Task details:
A faithful, complete copy of the entries is the sole expected answer.

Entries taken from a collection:
::::::

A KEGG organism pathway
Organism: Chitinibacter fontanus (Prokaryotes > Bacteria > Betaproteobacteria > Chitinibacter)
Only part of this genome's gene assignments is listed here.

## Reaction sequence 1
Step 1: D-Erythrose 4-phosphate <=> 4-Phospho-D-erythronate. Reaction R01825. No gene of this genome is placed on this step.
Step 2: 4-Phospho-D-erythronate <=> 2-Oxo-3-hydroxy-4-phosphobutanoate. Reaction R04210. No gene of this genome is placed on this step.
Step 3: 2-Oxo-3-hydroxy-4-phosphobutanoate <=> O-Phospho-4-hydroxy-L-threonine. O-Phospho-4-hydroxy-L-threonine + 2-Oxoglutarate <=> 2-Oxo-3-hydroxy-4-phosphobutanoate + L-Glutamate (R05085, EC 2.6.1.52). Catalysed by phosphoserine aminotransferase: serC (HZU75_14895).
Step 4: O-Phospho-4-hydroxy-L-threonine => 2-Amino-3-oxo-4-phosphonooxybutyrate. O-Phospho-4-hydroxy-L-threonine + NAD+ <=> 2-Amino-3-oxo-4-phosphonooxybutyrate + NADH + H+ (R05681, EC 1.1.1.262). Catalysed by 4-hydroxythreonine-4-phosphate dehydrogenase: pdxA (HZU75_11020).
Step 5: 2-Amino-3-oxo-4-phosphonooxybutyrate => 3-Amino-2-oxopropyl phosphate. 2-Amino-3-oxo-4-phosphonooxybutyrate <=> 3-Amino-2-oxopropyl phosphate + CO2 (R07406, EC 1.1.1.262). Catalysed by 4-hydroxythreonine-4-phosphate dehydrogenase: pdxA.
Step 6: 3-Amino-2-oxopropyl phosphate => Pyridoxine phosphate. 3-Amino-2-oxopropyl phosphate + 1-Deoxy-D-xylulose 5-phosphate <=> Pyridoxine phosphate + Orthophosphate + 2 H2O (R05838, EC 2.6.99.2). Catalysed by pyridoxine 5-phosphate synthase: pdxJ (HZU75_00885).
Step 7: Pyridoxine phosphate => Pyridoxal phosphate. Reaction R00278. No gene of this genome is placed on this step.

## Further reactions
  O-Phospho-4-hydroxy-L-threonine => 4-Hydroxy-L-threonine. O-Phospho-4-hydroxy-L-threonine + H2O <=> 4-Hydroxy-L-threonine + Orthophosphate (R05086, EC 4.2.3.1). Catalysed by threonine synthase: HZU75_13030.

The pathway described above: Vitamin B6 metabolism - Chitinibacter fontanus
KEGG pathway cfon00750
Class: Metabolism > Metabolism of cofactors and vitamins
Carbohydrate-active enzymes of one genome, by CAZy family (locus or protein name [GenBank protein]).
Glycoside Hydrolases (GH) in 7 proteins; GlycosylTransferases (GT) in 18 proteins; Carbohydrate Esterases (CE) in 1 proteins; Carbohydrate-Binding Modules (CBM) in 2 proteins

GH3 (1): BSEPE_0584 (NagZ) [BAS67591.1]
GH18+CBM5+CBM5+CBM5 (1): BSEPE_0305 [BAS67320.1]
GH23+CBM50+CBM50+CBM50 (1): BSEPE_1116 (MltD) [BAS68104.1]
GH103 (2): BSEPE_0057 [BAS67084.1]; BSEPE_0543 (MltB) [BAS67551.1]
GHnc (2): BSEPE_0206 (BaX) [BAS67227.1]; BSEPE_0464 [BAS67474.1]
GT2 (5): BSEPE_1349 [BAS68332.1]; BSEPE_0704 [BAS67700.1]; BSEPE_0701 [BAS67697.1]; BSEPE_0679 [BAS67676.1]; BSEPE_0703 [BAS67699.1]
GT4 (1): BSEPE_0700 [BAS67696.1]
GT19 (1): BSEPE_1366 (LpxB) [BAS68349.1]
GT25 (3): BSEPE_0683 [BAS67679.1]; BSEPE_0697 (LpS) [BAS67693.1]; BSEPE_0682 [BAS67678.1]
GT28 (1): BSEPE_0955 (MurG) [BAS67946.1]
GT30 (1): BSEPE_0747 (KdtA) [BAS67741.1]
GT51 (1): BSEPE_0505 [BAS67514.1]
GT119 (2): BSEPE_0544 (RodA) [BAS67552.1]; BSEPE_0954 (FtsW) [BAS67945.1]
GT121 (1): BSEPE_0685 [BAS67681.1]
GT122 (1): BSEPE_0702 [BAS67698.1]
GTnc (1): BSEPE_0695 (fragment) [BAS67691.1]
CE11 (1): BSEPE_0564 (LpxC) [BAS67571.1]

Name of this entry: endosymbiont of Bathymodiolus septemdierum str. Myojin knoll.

::::::

Reply to the exercise:
A KEGG organism pathway
Organism: Chitinibacter fontanus (Prokaryotes > Bacteria > Betaproteobacteria > Chitinibacter)
Only part of this genome's gene assignments is listed here.

## Reaction sequence 1
Step 1: D-Erythrose 4-phosphate <=> 4-Phospho-D-erythronate. Reaction R01825. No gene of this genome is placed on this step.
Step 2: 4-Phospho-D-erythronate <=> 2-Oxo-3-hydroxy-4-phosphobutanoate. Reaction R04210. No gene of this genome is placed on this step.
Step 3: 2-Oxo-3-hydroxy-4-phosphobutanoate <=> O-Phospho-4-hydroxy-L-threonine. O-Phospho-4-hydroxy-L-threonine + 2-Oxoglutarate <=> 2-Oxo-3-hydroxy-4-phosphobutanoate + L-Glutamate (R05085, EC 2.6.1.52). Catalysed by phosphoserine aminotransferase: serC (HZU75_14895).
Step 4: O-Phospho-4-hydroxy-L-threonine => 2-Amino-3-oxo-4-phosphonooxybutyrate. O-Phospho-4-hydroxy-L-threonine + NAD+ <=> 2-Amino-3-oxo-4-phosphonooxybutyrate + NADH + H+ (R05681, EC 1.1.1.262). Catalysed by 4-hydroxythreonine-4-phosphate dehydrogenase: pdxA (HZU75_11020).
Step 5: 2-Amino-3-oxo-4-phosphonooxybutyrate => 3-Amino-2-oxopropyl phosphate. 2-Amino-3-oxo-4-phosphonooxybutyrate <=> 3-Amino-2-oxopropyl phosphate + CO2 (R07406, EC 1.1.1.262). Catalysed by 4-hydroxythreonine-4-phosphate dehydrogenase: pdxA.
Step 6: 3-Amino-2-oxopropyl phosphate => Pyridoxine phosphate. 3-Amino-2-oxopropyl phosphate + 1-Deoxy-D-xylulose 5-phosphate <=> Pyridoxine phosphate + Orthophosphate + 2 H2O (R05838, EC 2.6.99.2). Catalysed by pyridoxine 5-phosphate synthase: pdxJ (HZU75_00885).
Step 7: Pyridoxine phosphate => Pyridoxal phosphate. Reaction R00278. No gene of this genome is placed on this step.

## Further reactions
  O-Phospho-4-hydroxy-L-threonine => 4-Hydroxy-L-threonine. O-Phospho-4-hydroxy-L-threonine + H2O <=> 4-Hydroxy-L-threonine + Orthophosphate (R05086, EC 4.2.3.1). Catalysed by threonine synthase: HZU75_13030.

The pathway described above: Vitamin B6 metabolism - Chitinibacter fontanus
KEGG pathway cfon00750
Class: Metabolism > Metabolism of cofactors and vitamins
Carbohydrate-active enzymes of one genome, by CAZy family (locus or protein name [GenBank protein]).
Glycoside Hydrolases (GH) in 7 proteins; GlycosylTransferases (GT) in 18 proteins; Carbohydrate Esterases (CE) in 1 proteins; Carbohydrate-Binding Modules (CBM) in 2 proteins

GH3 (1): BSEPE_0584 (NagZ) [BAS67591.1]
GH18+CBM5+CBM5+CBM5 (1): BSEPE_0305 [BAS67320.1]
GH23+CBM50+CBM50+CBM50 (1): BSEPE_1116 (MltD) [BAS68104.1]
GH103 (2): BSEPE_0057 [BAS67084.1]; BSEPE_0543 (MltB) [BAS67551.1]
GHnc (2): BSEPE_0206 (BaX) [BAS67227.1]; BSEPE_0464 [BAS67474.1]
GT2 (5): BSEPE_1349 [BAS68332.1]; BSEPE_0704 [BAS67700.1]; BSEPE_0701 [BAS67697.1]; BSEPE_0679 [BAS67676.1]; BSEPE_0703 [BAS67699.1]
GT4 (1): BSEPE_0700 [BAS67696.1]
GT19 (1): BSEPE_1366 (LpxB) [BAS68349.1]
GT25 (3): BSEPE_0683 [BAS67679.1]; BSEPE_0697 (LpS) [BAS67693.1]; BSEPE_0682 [BAS67678.1]
GT28 (1): BSEPE_0955 (MurG) [BAS67946.1]
GT30 (1): BSEPE_0747 (KdtA) [BAS67741.1]
GT51 (1): BSEPE_0505 [BAS67514.1]
GT119 (2): BSEPE_0544 (RodA) [BAS67552.1]; BSEPE_0954 (FtsW) [BAS67945.1]
GT121 (1): BSEPE_0685 [BAS67681.1]
GT122 (1): BSEPE_0702 [BAS67698.1]
GTnc (1): BSEPE_0695 (fragment) [BAS67691.1]
CE11 (1): BSEPE_0564 (LpxC) [BAS67571.1]

Name of this entry: endosymbiont of Bathymodiolus septemdierum str. Myojin knoll.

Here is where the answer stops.